* _AIM OF THE TASK_: Beginning with the line where "Methylmalonate => (R)-Methylmalonyl-CoA." appears, retype every remaining line of the data below, both the first and last included.

RECORDED INFORMATION Start Marker

Valine, leucine and isoleucine degradation - Capsicum annuum (peppers)
KEGG pathway cann00280
Organism: Capsicum annuum (peppers) (Eukaryotes > Plants > Eudicots > Nightshade family)
Class: Metabolism > Amino acid metabolism

Leucine degradation, leucine => acetoacetate + acetyl-CoA (module M00036, complete in this genome)
(1) L-Leucine <=> 4-Methyl-2-oxopentanoate. L-Leucine + 2-Oxoglutarate <=> 4-Methyl-2-oxopentanoate + L-Glutamate (R01090, EC 2.6.1.42). Catalysed by branched-chain amino acid aminotransferase: 107860159, 107867296, 107851037.
(2) 4-Methyl-2-oxopentanoate + Enzyme N6-(lipoyl)lysine => [Dihydrolipoyllysine-residue (2-methylpropanoyl)transferase] S-(3-methylbutanoyl)dihydrolipoyllysine. 4-Methyl-2-oxopentanoate + Thiamin diphosphate <=> 3-Methyl-1-hydroxybutyl-ThPP + CO2 (R07601, EC 1.2.4.4). Catalysed by 2-oxoisovalerate dehydrogenase E1 component subunit alpha: 107867760, 107850884, 107850885, 107873022, 107874918, 124885471, 124895490; 2-oxoisovalerate dehydrogenase E1 component subunit beta: 107854372. Then: 3-Methyl-1-hydroxybutyl-ThPP + Enzyme N6-(lipoyl)lysine <=> [Dihydrolipoyllysine-residue (2-methylpropanoyl)transferase] S-(3-methylbutanoyl)dihydrolipoyllysine + Thiamin diphosphate (R07602, EC 1.2.4.4). Catalysed by 2-oxoisovalerate dehydrogenase E1 component subunit alpha: 107867760, 107850884, 107850885, 107873022, 107874918, 124885471, 124895490; 2-oxoisovalerate dehydrogenase E1 component subunit beta: 107854372.
(3) [Dihydrolipoyllysine-residue (2-methylpropanoyl)transferase] S-(3-methylbutanoyl)dihydrolipoyllysine => 3-Methylbutanoyl-CoA + Enzyme N6-(dihydrolipoyl)lysine. 3-Methylbutanoyl-CoA + Enzyme N6-(dihydrolipoyl)lysine <=> CoA + [Dihydrolipoyllysine-residue (2-methylpropanoyl)transferase] S-(3-methylbutanoyl)dihydrolipoyllysine (R04097, EC 2.3.1.168). Catalysed by 2-oxoisovalerate dehydrogenase E2 component (dihydrolipoyl transacylase): 107879803.
(4) Enzyme N6-(dihydrolipoyl)lysine => Enzyme N6-(lipoyl)lysine. Enzyme N6-(dihydrolipoyl)lysine + NAD+ <=> Enzyme N6-(lipoyl)lysine + NADH + H+ (R07618, EC 1.8.1.4). Catalysed by dihydrolipoyl dehydrogenase: 107871206, 107839682, 107871223, 107850225.
(5) From the product of step 3: 3-Methylbutanoyl-CoA => 3-Methylcrotonyl-CoA. 3-Methylbutanoyl-CoA + FAD <=> 3-Methylcrotonyl-CoA + FADH2 (R04095, EC 1.3.8.4, 1.3.8.7). Catalysed by acyl-CoA dehydrogenase: 107870225; isovaleryl-CoA dehydrogenase: 107847843, 107874670, 107873866.
(6) 3-Methylcrotonyl-CoA => 3-Methylglutaconyl-CoA. ATP + 3-Methylcrotonyl-CoA + HCO3- <=> ADP + Orthophosphate + 3-Methylglutaconyl-CoA (R04138, EC 6.4.1.4). Catalysed by 3-methylcrotonyl-CoA carboxylase alpha subunit: 107841325; 3-methylcrotonyl-CoA carboxylase beta subunit: 107840271.
(7) 3-Methylglutaconyl-CoA <=> (S)-3-Hydroxy-3-methylglutaryl-CoA. (S)-3-Hydroxy-3-methylglutaryl-CoA <=> 3-Methylglutaconyl-CoA + H2O (R02085, EC 4.2.1.18). Catalysed by methylglutaconyl-CoA hydratase: 107876127, 107868222.
(8) (S)-3-Hydroxy-3-methylglutaryl-CoA => Acetoacetate. (S)-3-Hydroxy-3-methylglutaryl-CoA <=> Acetyl-CoA + Acetoacetate (R01360, EC 4.1.3.4). Catalysed by hydroxymethylglutaryl-CoA lyase: 107856843, 107841645.

Further reactions
  3-Methyl-2-oxobutanoic acid + Thiamin diphosphate => 2-Methyl-1-hydroxypropyl-ThPP. 3-Methyl-2-oxobutanoic acid + Thiamin diphosphate <=> 2-Methyl-1-hydroxypropyl-ThPP + CO2 (R07599, EC 1.2.4.4). Catalysed by 2-oxoisovalerate dehydrogenase E1 component subunit alpha: 107867760, 107850884, 107850885, 107873022, 107874918, 124885471, 124895490; 2-oxoisovalerate dehydrogenase E1 component subunit beta: 107854372.
  2-Methyl-1-hydroxypropyl-ThPP + Enzyme N6-(lipoyl)lysine <=> [Dihydrolipoyllysine-residue (2-methylpropanoyl)transferase] S-(2-methylpropanoyl)dihydrolipoyllysine + Thiamin diphosphate (R07600, EC 1.2.4.4). Catalysed by 2-oxoisovalerate dehydrogenase E1 component subunit alpha: 107867760, 107850884, 107850885, 107873022, 107874918, 124885471, 124895490; 2-oxoisovalerate dehydrogenase E1 component subunit beta: 107854372.
  (S)-3-Methyl-2-oxopentanoic acid + Thiamin diphosphate => 2-Methyl-1-hydroxybutyl-ThPP. (S)-3-Methyl-2-oxopentanoic acid + Thiamin diphosphate <=> 2-Methyl-1-hydroxybutyl-ThPP + CO2 (R07603, EC 1.2.4.4). Catalysed by 2-oxoisovalerate dehydrogenase E1 component subunit alpha: 107867760, 107850884, 107850885, 107873022, 107874918, 124885471, 124895490; 2-oxoisovalerate dehydrogenase E1 component subunit beta: 107854372.
  Enzyme N6-(lipoyl)lysine + 2-Methyl-1-hydroxybutyl-ThPP => [Dihydrolipoyllysine-residue (2-methylpropanoyl)transferase] S-(2-methylbutanoyl)dihydrolipoyllysine + Thiamin diphosphate. 2-Methyl-1-hydroxybutyl-ThPP + Enzyme N6-(lipoyl)lysine <=> [Dihydrolipoyllysine-residue (2-methylpropanoyl)transferase] S-(2-methylbutanoyl)dihydrolipoyllysine + Thiamin diphosphate (R07604, EC 1.2.4.4). Catalysed by 2-oxoisovalerate dehydrogenase E1 component subunit alpha: 107867760, 107850884, 107850885, 107873022, 107874918, 124885471, 124895490; 2-oxoisovalerate dehydrogenase E1 component subunit beta: 107854372.
  [Dihydrolipoyllysine-residue (2-methylpropanoyl)transferase] S-(2-methylbutanoyl)dihydrolipoyllysine => (S)-2-Methylbutanoyl-CoA + Enzyme N6-(dihydrolipoyl)lysine. (S)-2-Methylbutanoyl-CoA + Enzyme N6-(dihydrolipoyl)lysine <=> CoA + [Dihydrolipoyllysine-residue (2-methylpropanoyl)transferase] S-(2-methylbutanoyl)dihydrolipoyllysine (R03174, EC 2.3.1.168). Catalysed by 2-oxoisovalerate dehydrogenase E2 component (dihydrolipoyl transacylase): 107879803.
  (S)-2-Methylbutanoyl-CoA => 2-Methylbut-2-enoyl-CoA. (S)-2-Methylbutanoyl-CoA + Acceptor <=> 2-Methylbut-2-enoyl-CoA + Reduced acceptor (R03172, EC 1.3.8.7). Catalysed by acyl-CoA dehydrogenase: 107870225.
  2-Methylbut-2-enoyl-CoA => (2S,3S)-3-Hydroxy-2-methylbutanoyl-CoA. (2S,3S)-3-Hydroxy-2-methylbutanoyl-CoA <=> 2-Methylbut-2-enoyl-CoA + H2O (R04204, EC 4.2.1.17). Catalysed by enoyl-CoA hydratase: 107879181.
  2-Methylacetoacetyl-CoA => Propanoyl-CoA + Acetyl-CoA. Propanoyl-CoA + Acetyl-CoA <=> CoA + 2-Methylacetoacetyl-CoA (R00927, EC 2.3.1.16). Catalysed by acetyl-CoA acyltransferase 1: 107863083, 107864515, 107842456.
  Acetyl-CoA <=> Acetoacetyl-CoA. 2 Acetyl-CoA <=> CoA + Acetoacetyl-CoA (R00238, EC 2.3.1.16, 2.3.1.9). Catalysed by acetyl-CoA C-acetyltransferase: 107870097, 107878086, 124885390; acetyl-CoA acyltransferase 1: 107863083, 107864515, 107842456.
  Acetyl-CoA + Acetoacetyl-CoA => (S)-3-Hydroxy-3-methylglutaryl-CoA. (S)-3-Hydroxy-3-methylglutaryl-CoA + CoA <=> Acetyl-CoA + H2O + Acetoacetyl-CoA (R01978, EC 2.3.3.10). Catalysed by hydroxymethylglutaryl-CoA synthase: 107866243, 107857412, 107851288.
  [Dihydrolipoyllysine-residue (2-methylpropanoyl)transferase] S-(2-methylpropanoyl)dihydrolipoyllysine => 2-Methylpropanoyl-CoA + Enzyme N6-(dihydrolipoyl)lysine. 2-Methylpropanoyl-CoA + Enzyme N6-(dihydrolipoyl)lysine <=> CoA + [Dihydrolipoyllysine-residue (2-methylpropanoyl)transferase] S-(2-methylpropanoyl)dihydrolipoyllysine (R02662, EC 2.3.1.168). Catalysed by 2-oxoisovalerate dehydrogenase E2 component (dihydrolipoyl transacylase): 107879803.
  2-Methylpropanoyl-CoA => 2-Methylprop-2-enoyl-CoA. 2-Methylpropanoyl-CoA + Acceptor <=> 2-Methylprop-2-enoyl-CoA + Reduced acceptor (R02661, EC 1.3.8.7). Catalysed by acyl-CoA dehydrogenase: 107870225.
  2-Methylprop-2-enoyl-CoA => (S)-3-Hydroxyisobutyryl-CoA. 2-Methylprop-2-enoyl-CoA + H2O <=> (S)-3-Hydroxyisobutyryl-CoA (R04224, EC 4.2.1.17). Catalysed by enoyl-CoA hydratase: 107879181.
  (S)-3-Hydroxyisobutyryl-CoA => (S)-3-Hydroxyisobutyrate. (S)-3-Hydroxyisobutyryl-CoA + H2O <=> CoA + (S)-3-Hydroxyisobutyrate (R05064, EC 3.1.2.4). Catalysed by 3-hydroxyisobutyryl-CoA hydrolase: 107870837, 107840341, 107840345, 107844019, 107844170, 107843407, 107842329, 107872345, 107844748, 107844784, 107878013.
  (S)-3-Hydroxyisobutyrate <=> (S)-Methylmalonate semialdehyde. (S)-3-Hydroxyisobutyrate + NAD+ <=> (S)-Methylmalonate semialdehyde + NADH + H+ (R05066, EC 1.1.1.31). Catalysed by 3-hydroxyisobutyrate dehydrogenase: 107843533, 107839576; 3-hydroxyisobutyrate/3-hydroxypropionate dehydrogenase: 107853316.
  (S)-Methylmalonate semialdehyde => Methylmalonate. (S)-Methylmalonate semialdehyde + NAD+ + H2O <=> Methylmalonate + NADH + H+ (R03869, EC 1.2.1.3). Catalysed by aldehyde dehydrogenase (NAD+): 107860628, 107862407, 107848079, 107859921, 107873002; aldehyde dehydrogenase family 7 member A1: 107861672.
  Methylmalonate => (R)-Methylmalonyl-CoA. Methylmalonate + CoA + ATP <=> (R)-Methylmalonyl-CoA + AMP + Diphosphate (R03383, EC 6.2.1.-). Catalysed by malonyl-CoA/methylmalonyl-CoA synthetase: 107861837, 107850422.
  3-Methylcrotonyl-CoA <=> 3-Hydroxyisovaleryl-CoA. 3-Hydroxyisovaleryl-CoA <=> 3-Methylcrotonyl-CoA + H2O (R04137, EC 4.2.1.17). Catalysed by enoyl-CoA hydratase: 107879181.
  L-Valine <=> 3-Methyl-2-oxobutanoic acid. L-Valine + 2-Oxoglutarate <=> 3-Methyl-2-oxobutanoic acid + L-Glutamate (R01214, EC 2.6.1.42). Catalysed by branched-chain amino acid aminotransferase: 107860159, 107867296, 107851037.
  (R)-3-Amino-2-methylpropanoate <=> 2-Methyl-3-oxopropanoate. (R)-3-Amino-2-methylpropanoate + Pyruvate <=> 2-Methyl-3-oxopropanoate + L-Alanine (R02050, EC 2.6.1.40). Catalysed by alanine-glyoxylate transaminase / (R)-3-amino-2-methylpropionate-pyruvate transaminase: 107855164, 107845948.
  2-Methyl-3-oxopropanoate => Propanoyl-CoA. 2-Methyl-3-oxopropanoate + CoA + NAD+ <=> Propanoyl-CoA + CO2 + NADH + H+ (R00922, EC 1.2.1.27). Catalysed by malonate-semialdehyde dehydrogenase (acetylating) / methylmalonate-semialdehyde dehydrogenase: 107840111.
  L-Isoleucine <=> (S)-3-Methyl-2-oxopentanoic acid. L-Isoleucine + 2-Oxoglutarate <=> (S)-3-Methyl-2-oxopentanoic acid + L-Glutamate (R02199, EC 2.6.1.42). Catalysed by branched-chain amino acid aminotransferase: 107860159, 107867296, 107851037.

Modules complete in this genome
  Leucine degradation, leucine => acetoacetate + acetyl-CoA (M00036)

RECORDED INFORMATION End Marker

* _TASK RESPONSE_:
  Methylmalonate => (R)-Methylmalonyl-CoA. Methylmalonate + CoA + ATP <=> (R)-Methylmalonyl-CoA + AMP + Diphosphate (R03383, EC 6.2.1.-). Catalysed by malonyl-CoA/methylmalonyl-CoA synthetase: 107861837, 107850422.
  3-Methylcrotonyl-CoA <=> 3-Hydroxyisovaleryl-CoA. 3-Hydroxyisovaleryl-CoA <=> 3-Methylcrotonyl-CoA + H2O (R04137, EC 4.2.1.17). Catalysed by enoyl-CoA hydratase: 107879181.
  L-Valine <=> 3-Methyl-2-oxobutanoic acid. L-Valine + 2-Oxoglutarate <=> 3-Methyl-2-oxobutanoic acid + L-Glutamate (R01214, EC 2.6.1.42). Catalysed by branched-chain amino acid aminotransferase: 107860159, 107867296, 107851037.
  (R)-3-Amino-2-methylpropanoate <=> 2-Methyl-3-oxopropanoate. (R)-3-Amino-2-methylpropanoate + Pyruvate <=> 2-Methyl-3-oxopropanoate + L-Alanine (R02050, EC 2.6.1.40). Catalysed by alanine-glyoxylate transaminase / (R)-3-amino-2-methylpropionate-pyruvate transaminase: 107855164, 107845948.
  2-Methyl-3-oxopropanoate => Propanoyl-CoA. 2-Methyl-3-oxopropanoate + CoA + NAD+ <=> Propanoyl-CoA + CO2 + NADH + H+ (R00922, EC 1.2.1.27). Catalysed by malonate-semialdehyde dehydrogenase (acetylating) / methylmalonate-semialdehyde dehydrogenase: 107840111.
  L-Isoleucine <=> (S)-3-Methyl-2-oxopentanoic acid. L-Isoleucine + 2-Oxoglutarate <=> (S)-3-Methyl-2-oxopentanoic acid + L-Glutamate (R02199, EC 2.6.1.42). Catalysed by branched-chain amino acid aminotransferase: 107860159, 107867296, 107851037.

Modules complete in this genome
  Leucine degradation, leucine => acetoacetate + acetyl-CoA (M00036)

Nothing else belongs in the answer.